What to do: Count the lines below with the string "antisense" in them. Only the number should be given.

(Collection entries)

Gene list: MGS500 Human male quad oesophegal gastric or pancreatic cancer v cancer free postoperative GSE34111
Species: Homo sapiens
Database: Enrichr library SysMyo Muscle Gene Sets
Study: GSE34111
Set type: genes differentially expressed in disease samples or models against controls
Resource: http://sys-myo.rhcloud.com/

Down-regulated or lower (93):
- ALKBH2 (alkB homolog 2, alpha-ketoglutarate dependent dioxygenase)
- RP11-706O15.1
- ELMOD3 (ELMO domain containing 3)
- MPV17L2 (MPV17 mitochondrial inner membrane protein like 2)
- LYPLA2 (lysophospholipase 2)
- INTU (inturned planar cell polarity protein)
- HCN3 (hyperpolarization activated cyclic nucleotide gated potassium channel 3)
- ARHGEF40 (Rho guanine nucleotide exchange factor 40)
- PLEKHM2 (pleckstrin homology and RUN domain containing M2)
- ALG3 (ALG3 alpha-1,3- mannosyltransferase)
- FAM3A (FAM3 metabolism regulating signaling molecule A)
- MTM1 (myotubularin 1)
- ATP6V0A1 (ATPase H+ transporting V0 subunit a1)
- SLC25A39 (solute carrier family 25 member 39)
- ZSWIM3 (zinc finger SWIM-type containing 3)
- MON1A (MON1 vesicular trafficking associated A)
- CNPY4 (canopy FGF signaling regulator 4)
- RP1-18D14.7
- ERI2 (ERI1 exoribonuclease family member 2)
- ALKBH4 (alkB homolog 4, lysine demethylase)
- DDX10 (DEAD-box helicase 10)
- TMEM154 (transmembrane protein 154)
- ZNF415 (zinc finger protein 415)
- PNP (purine nucleoside phosphorylase)
- ZNFX1 (zinc finger NFX1-type containing 1)
- SPRYD4 (SPRY domain containing 4)
- ACADVL (acyl-CoA dehydrogenase very long chain)
- CPT2 (carnitine palmitoyltransferase 2)
- RBM10 (RNA binding motif protein 10)
- LDB1 (LIM domain binding 1)
- GEM (GTP binding protein overexpressed in skeletal muscle)
- PRPF40B (pre-mRNA processing factor 40B)
- LINC01933 (long independently transcribed non-coding RNA 1933)
- LARS2 (leucyl-tRNA synthetase 2, mitochondrial)
- CDKN3 (cyclin dependent kinase inhibitor 3)
- EMC3-AS1 (EMC3 antisense RNA 1)
- KPTN (kaptin, actin binding protein)
- UCKL1 (uridine-cytidine kinase 1 like 1)
- LA16C-380H5.5
- CENPT (centromere protein T)
- KCNQ1OT1 (KCNQ1 opposite strand/antisense transcript 1)
- TRPM4 (transient receptor potential cation channel subfamily M member 4)
- NBDY (negative regulator of P-body association)
- ALG14 (ALG14 UDP-N-acetylglucosaminyltransferase subunit)
- OSBPL2 (oxysterol binding protein like 2)
- FHIT (fragile histidine triad diadenosine triphosphatase)
- C17orf58 (chromosome 17 open reading frame 58)
- INPP5E (inositol polyphosphate-5-phosphatase E)
- NADSYN1 (NAD synthetase 1)
- HDDC2 (HD domain containing 2)
- AMD1 (adenosylmethionine decarboxylase 1)
- GAL3ST4 (galactose-3-O-sulfotransferase 4)
- CAVIN3 (caveolae associated protein 3)
- NAT9 (N-acetyltransferase 9)
- HSD11B2 (hydroxysteroid 11-beta dehydrogenase 2)
- RP1-151F17.2
- WFIKKN2 (WAP, follistatin/kazal, immunoglobulin, kunitz and netrin domain containing 2)
- RP11-762L8.6
- KAT2A (lysine acetyltransferase 2A)
- LINC00685 (long independently transcribed non-coding RNA 685)
- CTD-3252C9.4
- DARS2 (aspartyl-tRNA synthetase 2, mitochondrial)
- ZNF546 (zinc finger protein 546)
- HARBI1 (harbinger transposase derived 1)
- SNRPB (small nuclear ribonucleoprotein polypeptides B and B1)
- RP5-882C2.2
- RP11-79P5.9
- TNIP2 (TNFAIP3 interacting protein 2)
- DHX8 (DEAH-box helicase 8)
- OAF (out at first homolog)
- ERAL1 (Era like 12S mitochondrial rRNA chaperone 1)
- ARRB2 (arrestin beta 2)
- CDK4 (cyclin dependent kinase 4)
- CCN1 (cellular communication network factor 1)
- HHAT (hedgehog acyltransferase)
- SMYD5 (SMYD family member 5)
- CBR1 (carbonyl reductase 1)
- CERS2 (ceramide synthase 2)
- PGBD1 (piggyBac transposable element derived 1)
- NSUN5P2 (NSUN5 pseudogene 2)
- SLC25A20 (solute carrier family 25 member 20)
- DDX39A (DExD-box helicase 39A)
- AGPAT4 (1-acylglycerol-3-phosphate O-acyltransferase 4)
- EZH2 (enhancer of zeste 2 polycomb repressive complex 2 subunit)
- RP11-44N11.3
- RP11-309L24.4
- SRGAP2 (SLIT-ROBO Rho GTPase activating protein 2)
- SLC6A16 (solute carrier family 6 member 16)
- TBC1D25 (TBC1 domain family member 25)
- ALDH1A3 (aldehyde dehydrogenase 1 family member A3)
- CTD-2371O3.3
- RP11-379H18.1
- TRAF3 (TNF receptor associated factor 3)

Result of the exercise: 2